Scan the lines below for the string "macrophage". Reply with how many match, and no other words.

■ Information shown:
········
Regulation of macrophage function in tumors: the multifaceted role of NFKB
Regulation of macrophage function in tumors: the multifaceted role of NF-κB. Thorsten Hagemann, et al. Blood. ;113(14):3139-3146. PMC2869029, F1

TLR/IL-1R pathway, IL-1R, and all TLRs (except TLR3) signal through the adaptor protein MyD88, leading to NF-κB activation and transcription of proinflammatory cytokine genes. It also triggers activation of MAPKs (eg, JNK, p38) and its downstream transcription factor, AP-1, which coregulates proinflammatory cytokine expression. The TRIF or MyD88-independent signaling pathway triggered by TLR4 or TLR3 signals via the adaptor protein TRIF, which induces a phosphorylation cascade involving activation of IKKi, TBK1, and downstream transcription factor IRF3, leading to IFN-β transcription. IFN-β in turn binds to its cognate receptor (IFNAR1/2) and induces STAT1-mediated expression of IFN-inducible chemokine genes. IFNAR1/2 also serves as the receptor for IFN-α and IFN-γ. The requirement for IRFs is also shown. STAT3 and STAT6 activation induced by IL-10, IL-4, and IL-13 regulates the expression of several M2 genes and also inhibits STAT1 induction. p50 NF-κB homodimers also negatively regulated TLR/IL-1R signaling. Distinct transcription factor specific binding consensus sequences on gene promoters are indicated with different colors. “P” indicates phosphorylation; red T-bars indicate negative regulation.

Automatic matches of the figure's words to Homo sapiens gene names (unchecked): IFNAR1, IFNAR2, MYD88, STAT3, IRF1, IRF3, IRF7, STAT6, IRF5, ARG1, ARG2, IL6, IL1B, CXCL10, SOCS3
········
■ Answer space:
2